In one embodiment of the present disclosure, the electron transport layer in the organic electroluminescent (OLED) device includes one or more of the compounds shown in formula (I) above as electron transport materials, and one or more of the compounds shown in formula (II) above as light-emitting auxiliary materials.

In one preferred embodiment of the present disclosure, an OLED is provided, including: a substrate, an anode, a cathode, and an organic light-emitting functional layer, where the organic light-emitting functional layer may include a light-emitting layer, a light-emitting auxiliary layer, a hole transport layer, a hole injection layer, an electron transport layer, an electron injection layer, etc., or may include only a light-emitting layer and one or more other layers; wherein the light-emitting auxiliary layer includes one or more of the compounds shown in formula (II) above; preferably, the electron transport layer includes one or more of the compounds shown in formula (I) above. Optionally, it further includes a covering layer, a protective layer, and/or a packaging layer on the organic light-emitting functional layer.

The substrate described in the present disclosure may be any substrate used in typical organic light-emitting devices. The substrate may be a glass or transparent plastic substrate, may be a substrate made of an opaque material such as silicon or stainless steel substrate, or a flexible PI film. Different substrates have different mechanical strength, thermal stability, transparency, surface smoothness, and waterproofness, and their application fields are different based on their different properties.

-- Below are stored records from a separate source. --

13-methyl-trans-tetra-dec-2-enoyl-ACPNAD+ oxidoreductase (A-specific) | 13-methyl-trans-tetra-dec-2-enoyl-ACP + H+ + NADH => 13-methyl-tetra-decanoyl-ACP + NAD+ | cytosol | 1.3.1.9 | 349741.23.peg.1946 | -
13-methyl-tetra-decanoyl-ACPmalonyl-[acyl-carrier-protein] C-acyltransferase (decarboxylating) | 13-methyl-tetra-decanoyl-ACP + H+ + Malonyl-[acyl-carrier protein] => 15-methyl-3-oxo-hexa-decanoyl-ACP + acyl carrier protein + CO2 | cytosol | 2.3.1.41 | 349741.23.peg.736 and (349741.23.peg.1564 or 349741.23.peg.1632) | -
15-methyl-3-oxo-hexa-decanoyl-ACPNADP+ oxidoreductase | 15-methyl-3-oxo-hexa-decanoyl-ACP + H+ + NADPH <=> 15-methyl-3-hydroxy-hexa-decanoyl-ACP + NADP+ | cytosol | 1.1.1.100 | 349741.23.peg.1628 or 349741.23.peg.1173 | -
15-methyl-3-hydroxy-hexa-decanoyl-ACP hydro-lyase | 15-methyl-3-hydroxy-hexa-decanoyl-ACP => 15-methyl-trans-hexa-dec-2-enoyl-ACP + H2O | cytosol | 4.2.1.59 | 349741.23.peg.2273 | -
15-methyl-trans-hexa-dec-2-enoyl-ACPNAD+ oxidoreductase (A-specific) | 15-methyl-trans-hexa-dec-2-enoyl-ACP + H+ + NADH => 15-methyl-hexa-decanoyl-ACP + NAD+ | cytosol | 1.3.1.9 | 349741.23.peg.1946 | -
4-methyl-3-oxo-hexanoyl-ACPmalonyl-[acyl-carrier-protein] C-acyltransferase (decarboxylating) | 2-methylbutanoyl-ACP,2-methylbutyryl-ACP + H+ + Malonyl-[acyl-carrier protein] => 4-methyl-3-oxo-hexanoyl-ACP + acyl carrier protein + CO2 | cytosol | 2.3.1.41 | 349741.23.peg.736 and (349741.23.peg.1564 or 349741.23.peg.1632) | -
4-methyl-3-oxo-hexanoyl-ACPNADP+ oxidoreductase | 4-methyl-3-oxo-hexanoyl-ACP + H+ + NADPH <=> 4-methyl-3-hydroxy-hexanoyl-ACP + NADP+ | cytosol | 1.1.1.100 | 349741.23.peg.1628 or 349741.23.peg.1173 | -
4-methyl-3-hydroxy-hexanoyl-ACP hydro-lyase | 4-methyl-3-hydroxy-hexanoyl-ACP => 4-methyl-trans-hex-2-enoyl-ACP + H2O | cytosol | 4.2.1.59 | 349741.23.peg.2273 | -
4-methyl-trans-hex-2-enoyl-ACPNAD+ oxidoreductase (A-specific) | 4-methyl-trans-hex-2-enoyl-ACP + H+ + NADH => 4-methyl-hexanoyl-ACP + NAD+ | cytosol | 1.3.1.9 | 349741.23.peg.1946 | -
4-methyl-hexanoyl-ACPmalonyl-[acyl-carrier-protein] C-acyltransferase (decarboxylating) | 4-methyl-hexanoyl-ACP + H+ + Malonyl-[acyl-carrier protein] => 6-methyl-3-oxo-octanoyl-ACP + acyl carrier protein + CO2 | cytosol | 2.3.1.41 | 349741.23.peg.736 and (349741.23.peg.1564 or 349741.23.peg.1632) | -
6-methyl-3-oxo-octanoyl-ACPNADP+ oxidoreductase | 6-methyl-3-oxo-octanoyl-ACP + H+ + NADPH <=> 6-methyl-3-hydroxy-octanoyl-ACP + NADP+ | cytosol | 1.1.1.100 | 349741.23.peg.1628 or 349741.23.peg.1173 | -
6-methyl-3-hydroxy-octanoyl-ACP hydro-lyase | 6-methyl-3-hydroxy-octanoyl-ACP => 6-methyl-trans-oct-2-enoyl-ACP + H2O | cytosol | 4.2.1.59 | 349741.23.peg.2273 | -
6-methyl-trans-oct-2-enoyl-ACPNAD+ oxidoreductase (A-specific) | 6-methyl-trans-oct-2-enoyl-ACP + H+ + NADH => 6-methyl-octanoyl-ACP + NAD+ | cytosol | 1.3.1.9 | 349741.23.peg.1946 | -
6-methyl-octanoyl-ACPmalonyl-[acyl-carrier-protein] C-acyltransferase (decarboxylating) | 6-methyl-octanoyl-ACP + H+ + Malonyl-[acyl-carrier protein] => 8-methyl-3-oxo-decanoyl-ACP + acyl carrier protein + CO2 | cytosol | 2.3.1.41 | 349741.23.peg.736 and (349741.23.peg.1564 or 349741.23.peg.1632) | -
8-methyl-3-oxo-decanoyl-ACPNADP+ oxidoreductase | 8-methyl-3-oxo-decanoyl-ACP + H+ + NADPH <=> 8-methyl-3-hydroxy-decanoyl-ACP + NADP+ | cytosol | 1.1.1.100 | 349741.23.peg.1628 or 349741.23.peg.1173 | -
8-methyl-3-hydroxy-decanoyl-ACP hydro-lyase | 8-methyl-3-hydroxy-decanoyl-ACP => 8-methyl-trans-dec-2-enoyl-ACP + H2O | cytosol | 4.2.1.59 | 349741.23.peg.2273 | -
8-methyl-trans-dec-2-enoyl-ACPNAD+ oxidoreductase (A-specific) | 8-methyl-trans-dec-2-enoyl-ACP + H+ + NADH => 8-methyl-decanoyl-ACP + NAD+ | cytosol | 1.3.1.9 | 349741.23.peg.1946 | -
8-methyl-decanoyl-ACPmalonyl-[acyl-carrier-protein] C-acyltransferase (decarboxylating) | 8-methyl-decanoyl-ACP + H+ + Malonyl-[acyl-carrier protein] => 10-methyl-3-oxo-dodecanoyl-ACP + acyl carrier protein + CO2 | cytosol | 2.3.1.41 | 349741.23.peg.736 and (349741.23.peg.1564 or 349741.23.peg.1632) | -
10-methyl-3-oxo-dodecanoyl-ACPNADP+ oxidoreductase | 10-methyl-3-oxo-dodecanoyl-ACP + H+ + NADPH <=> 10-methyl-3-hydroxy-dodecanoyl-ACP + NADP+ | cytosol | 1.1.1.100 | 349741.23.peg.1628 or 349741.23.peg.1173 | -
10-methyl-3-hydroxy-dodecanoyl-ACP hydro-lyase | 10-methyl-3-hydroxy-dodecanoyl-ACP => 10-methyl-trans-dodec-2-enoyl-ACP + H2O | cytosol | 4.2.1.59 | 349741.23.peg.2273 | -
10-methyl-trans-dodec-2-enoyl-ACPNAD+ oxidoreductase (A-specific) | 10-methyl-trans-dodec-2-enoyl-ACP + H+ + NADH => 10-methyl-dodecanoyl-ACP + NAD+ | cytosol | 1.3.1.9 | 349741.23.peg.1946 | -
10-methyl-dodecanoyl-ACPmalonyl-[acyl-carrier-protein] C-acyltransferase (decarboxylating) | 10-methyl-dodecanoyl-ACP + H+ + Malonyl-[acyl-carrier protein] => 12-methyl-3-oxo-tetra-decanoyl-ACP + acyl carrier protein + CO2 | cytosol | 2.3.1.41 | 349741.23.peg.736 and (349741.23.peg.1564 or 349741.23.peg.1632) | -
12-methyl-3-oxo-tetra-decanoyl-ACPNADP+ oxidoreductase | 12-methyl-3-oxo-tetra-decanoyl-ACP + H+ + NADPH <=> 12-methyl-3-hydroxy-tetra-decanoyl-ACP + NADP+ | cytosol | 1.1.1.100 | 349741.23.peg.1628 or 349741.23.peg.1173 | -
12-methyl-3-hydroxy-tetra-decanoyl-ACP hydro-lyase | 12-methyl-3-hydroxy-tetra-decanoyl-ACP => 12-methyl-trans-tetra-dec-2-enoyl-ACP + H2O | cytosol | 4.2.1.59 | 349741.23.peg.2273 | -
12-methyl-trans-tetra-dec-2-enoyl-ACPNAD+ oxidoreductase (A-specific) | 12-methyl-trans-tetra-dec-2-enoyl-ACP + H+ + NADH => 12-methyl-tetra-decanoyl-ACP + NAD+ | cytosol | 1.3.1.9 | 349741.23.peg.1946 | -
12-methyl-tetra-decanoyl-ACPmalonyl-[acyl-carrier-protein] C-acyltransferase (decarboxylating) | 12-methyl-tetra-decanoyl-ACP + H+ + Malonyl-[acyl-carrier protein] => 14-methyl-3-oxo-hexa-decanoyl-ACP + acyl carrier protein + CO2 | cytosol | 2.3.1.41 | 349741.23.peg.736 and (349741.23.peg.1564 or 349741.23.peg.1632) | -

Materials for the hole injection layer, the hole transport layer, the electron injection layer, and the light-emitting layer may be selected from known materials for OLED devices.

The present disclosure will be described in detail with reference to specific examples. All raw materials and solvents used in the synthesis examples can be purchased commercially, unless otherwise specified. The solvents are used directly without further treatment.

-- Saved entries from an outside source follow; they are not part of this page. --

[Further reactions]
- L-Aspartate => 4-Phospho-L-aspartate. ATP + L-Aspartate <=> ADP + 4-Phospho-L-aspartate (R00480, EC 2.7.2.4). Catalysed by aspartate kinase: lysC (ECB_03896).
- 4-Phospho-L-aspartate => L-Aspartate 4-semialdehyde. L-Aspartate 4-semialdehyde + Orthophosphate + NADP+ <=> 4-Phospho-L-aspartate + NADPH + H+ (R02291, EC 1.2.1.11). Catalysed by aspartate-semialdehyde dehydrogenase: asd (ECB_03285).
- 2-Oxoglutarate <=> L-Glutamate. L-Alanine + 2-Oxoglutarate <=> Pyruvate + L-Glutamate (R00258, EC 2.6.1.2). Catalysed by alanine-synthesizing transaminase: yfbQ (ECB_02215).
- Links 2-Oxoglutarate + L-Phenylalanine and L-Glutamate + Phenylpyruvate. L-Phenylalanine + 2-Oxoglutarate <=> Phenylpyruvate + L-Glutamate (R00694, EC 2.6.1.1). Catalysed by aspartate aminotransferase: aspC (ECB_00932).
- Links 2-Oxoglutarate + L-Tyrosine and L-Glutamate + 3-(4-Hydroxyphenyl)pyruvate. L-Tyrosine + 2-Oxoglutarate <=> 3-(4-Hydroxyphenyl)pyruvate + L-Glutamate (R00734, EC 2.6.1.1). Catalysed by aspartate aminotransferase: aspC.
- 2-Oxoglutarate => Succinyl-CoA. 2-Oxoglutarate + CoA + NAD+ <=> Succinyl-CoA + CO2 + NADH + H+ (R08549, EC 1.2.1.105). Catalysed by 2-oxoglutarate dehydrogenase E1 component: sucA (ECB_00685); dihydrolipoyl dehydrogenase: lpdA; 2-oxoglutarate dehydrogenase E2 component (dihydrolipoamide succinyltransferase): sucB (ECB_00686).
- 2-Oxoadipate => Glutaryl-CoA. 2-Oxoadipate + CoA + NAD+ <=> Glutaryl-CoA + CO2 + NADH + H+ (R01933, EC 1.2.1.-). Catalysed by dihydrolipoyl dehydrogenase: lpdA; 2-oxoglutarate dehydrogenase E2 component (dihydrolipoamide succinyltransferase): sucB.
- 3-Methyl-2-oxobutanoic acid => 2-Methylpropanoyl-CoA. 3-Methyl-2-oxobutanoic acid + CoA + NAD+ <=> 2-Methylpropanoyl-CoA + CO2 + NADH + H+ (R01210, EC 1.2.1.25). Catalysed by dihydrolipoyl dehydrogenase: lpdA.
- 2-Oxobutanoate <=> (S)-2-Aminobutanoate. (S)-2-Aminobutanoate + 2-Oxoglutarate <=> 2-Oxobutanoate + L-Glutamate (R10991, EC 2.6.1.42). Catalysed by branched-chain amino acid aminotransferase: ilvE.
- (S)-3-Methyl-2-oxopentanoic acid => (S)-2-Methylbutanoyl-CoA. (S)-3-Methyl-2-oxopentanoic acid + CoA + NAD+ <=> (S)-2-Methylbutanoyl-CoA + CO2 + NADH + H+ (R03171, EC 1.2.1.25). Catalysed by dihydrolipoyl dehydrogenase: lpdA.
- Oxaloacetate <=> L-Aspartate. L-Aspartate + 2-Oxoglutarate <=> Oxaloacetate + L-Glutamate (R00355, EC 2.6.1.1). Catalysed by aspartate aminotransferase: aspC.
- alpha-Isopropylmalate => (2R,3S)-3-Isopropylmalate. (2R,3S)-3-Isopropylmalate <=> alpha-Isopropylmalate (R10170, EC 4.2.1.33). Catalysed by 3-isopropylmalate/(R)-2-methylmalate dehydratase large subunit: leuC; 3-isopropylmalate/(R)-2-methylmalate dehydratase small subunit: leuD.
- (2R,3S)-3-Isopropylmalate => 4-Methyl-2-oxopentanoate. (2R,3S)-3-Isopropylmalate + NAD+ <=> 4-Methyl-2-oxopentanoate + CO2 + NADH + H+ (R10052, EC 1.1.1.85). Catalysed by 3-isopropylmalate dehydrogenase: leuB.
- 4-Methyl-2-oxopentanoate <=> L-Leucine. L-Leucine + 2-Oxoglutarate <=> 4-Methyl-2-oxopentanoate + L-Glutamate (R01090, EC 2.6.1.42). Catalysed by branched-chain amino acid aminotransferase: ilvE.
- 4-Methyl-2-oxopentanoate => 3-Methylbutanoyl-CoA. 4-Methyl-2-oxopentanoate + CoA + NAD+ <=> 3-Methylbutanoyl-CoA + CO2 + NADH + H+ (R01651, EC 1.2.1.25). Catalysed by dihydrolipoyl dehydrogenase: lpdA.
- 2-(2'-Methylthio)ethylmalic acid <=> 3-(2'-Methylthio)ethylmalic acid (R08620, EC 4.2.1.170). Catalysed by 3-isopropylmalate/(R)-2-methylmalate dehydratase large subunit: leuC.
- Links 2-Oxo-5-methylthiopentanoic acid and Homomethionine. 2-Oxo-5-methylthiopentanoic acid + L-Amino acid <=> Homomethionine + 2-Oxo acid (R08622, EC 2.6.1.-). Catalysed by branched-chain amino acid aminotransferase: ilvE.
- 2-(3'-Methylthio)propylmalic acid <=> 3-(3'-Methylthio)propylmalic acid (R08624, EC 4.2.1.170). Catalysed by 3-isopropylmalate/(R)-2-methylmalate dehydratase large subunit: leuC.
- Links 2-Oxo-6-methylthiohexanoic acid and Dihomomethionine. 2-Oxo-6-methylthiohexanoic acid + L-Amino acid <=> Dihomomethionine + 2-Oxo acid (R08626, EC 2.6.1.-). Catalysed by branched-chain amino acid aminotransferase: ilvE.
- 2-(4'-Methylthio)butylmalic acid <=> 3-(4'-Methylthio)butylmalic acid (R08628, EC 4.2.1.170). Catalysed by 3-isopropylmalate/(R)-2-methylmalate dehydratase large subunit: leuC.
- 2-(5'-Methylthio)pentylmalic acid <=> 3-(5'-Methylthio)pentylmalic acid (R08634, EC 4.2.1.170). Catalysed by 3-isopropylmalate/(R)-2-methylmalate dehydratase large subunit: leuC.
- 2-(6'-Methylthio)hexylmalic acid <=> 3-(6'-Methylthio)hexylmalic acid (R08641, EC 4.2.1.170). Catalysed by 3-isopropylmalate/(R)-2-methylmalate dehydratase large subunit: leuC.
- 2-(7'-Methylthio)heptylmalic acid <=> 3-(7'-Methylthio)heptylmalic acid (R08645, EC 4.2.1.170). Catalysed by 3-isopropylmalate/(R)-2-methylmalate dehydratase large subunit: leuC.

1) E003-1 (10 mmol), E003-2 (10 mmol), and 10 mL of a solution of dioxane:water (4:1) were added to a 50 mL reaction flask, mixed, and subjected to a reflux reaction for 24 hours. The reaction solution was cooled to a room temperature, then a saturated MgSOaqueous solution and ethyl acetate were slowly added to the solution for extraction three times, the solvent was removed from organic layers with a rotary evaporator, and a final product E003 was obtained by column chromatography.

The structure of the target product E003 was tested: by liquid chromatography-mass spectrometry, its LC-MS (m/z) (M+): theoretical value was 548.20, and its test value was 548.20.

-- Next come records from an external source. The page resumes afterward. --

119. 3-oxoacyl-[acyl-carrier-protein] synthase (n-C16:0), EC 2.3.1.41
   proton + Malonyl-[acyl-carrier protein] + Myristoyl-ACP (n-C14:0ACP) -> 3-Oxohexadecanoyl-[acyl-carrier protein] + acyl carrier protein + Carbon dioxide  (cytosol)
   Genes: ((ECPA10_RS08240 or ECPA10_RS07190) and ECPA10_RS08220) or ECPA10_RS17655

120. 3-oxoacyl-[acyl-carrier-protein] reductase (n-C16:0), EC 1.1.1.100
   3-Oxohexadecanoyl-[acyl-carrier protein] + proton + Nicotinamide adenine dinucleotide phosphate - reduced <-> R-3-hydroxypalmitoyl-[acyl-carrier protein] + Nicotinamide adenine dinucleotide phosphate  (cytosol)
   Genes: ECPA10_RS07170 or ECPA10_RS08230

121. 3-hydroxyacyl-[acyl-carrier-protein] dehydratase (n-C16:0), EC 4.2.1.59
   R-3-hydroxypalmitoyl-[acyl-carrier protein] -> Water + trans-Hexadec-2-enoyl-[acyl-carrier protein]  (cytosol)

122. enoyl-[acyl-carrier-protein] reductase (NADH) (n-C16:0), EC 1.3.1.9
   proton + Nicotinamide adenine dinucleotide - reduced + trans-Hexadec-2-enoyl-[acyl-carrier protein] -> Nicotinamide adenine dinucleotide + Palmitoyl-ACP (n-C16:0ACP)  (cytosol)
   Genes: ECPA10_RS10370

123. 3-oxoacyl-[acyl-carrier-protein] synthase (n-C18:0), EC 2.3.1.41
   proton + Malonyl-[acyl-carrier protein] + Palmitoyl-ACP (n-C16:0ACP) -> 3-Oxooctadecanoyl-[acyl-carrier protein] + acyl carrier protein + Carbon dioxide  (cytosol)
   Genes: ECPA10_RS08220 and (ECPA10_RS08240 or ECPA10_RS07190)

124. 3-oxoacyl-[acyl-carrier-protein] reductase (n-C18:0), EC 1.1.1.100
   3-Oxooctadecanoyl-[acyl-carrier protein] + proton + Nicotinamide adenine dinucleotide phosphate - reduced <-> (R)-3-Hydroxyoctadecanoyl-[acyl-carrier protein] + Nicotinamide adenine dinucleotide phosphate  (cytosol)
   Genes: ECPA10_RS07170 or ECPA10_RS08230

125. 3-hydroxyacyl-[acyl-carrier-protein] dehydratase (n-C18:0), EC 4.2.1.59
   (R)-3-Hydroxyoctadecanoyl-[acyl-carrier protein] -> Water + trans-octadec-2-enoyl-[acyl-carrier protein]  (cytosol)

126. enoyl-[acyl-carrier-protein] reductase (NADH) (n-C18:0), EC 1.3.1.9
   proton + Nicotinamide adenine dinucleotide - reduced + trans-octadec-2-enoyl-[acyl-carrier protein] -> Nicotinamide adenine dinucleotide + Octadecanoyl-ACP (n-C18:0ACP)  (cytosol)
   Genes: ECPA10_RS10370

Genes: ECPA10_RS08230, ECPA10_RS07170, ECPA10_RS08220, ECPA10_RS07190, ECPA10_RS08240, ECPA10_RS17655, ECPA10_RS10370, ECPA10_RS17740, ECPA10_RS26630, ECPA10_RS13600

Subsystem: Fatty acid synthesis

A compound E018 was synthesized with reference to the synthesis steps and reaction conditions in Example 1. By liquid chromatography-mass spectrometry, its LC-MS (m/z) (M+): theoretical value was 573.20, and its test value was 573.58.

A compound E026 was synthesized with reference to the synthesis steps and reaction conditions in Example 1. By liquid chromatography-mass spectrometry, its LC-MS (m/z) (M+): theoretical value was 700.26, and its test value was 700.72.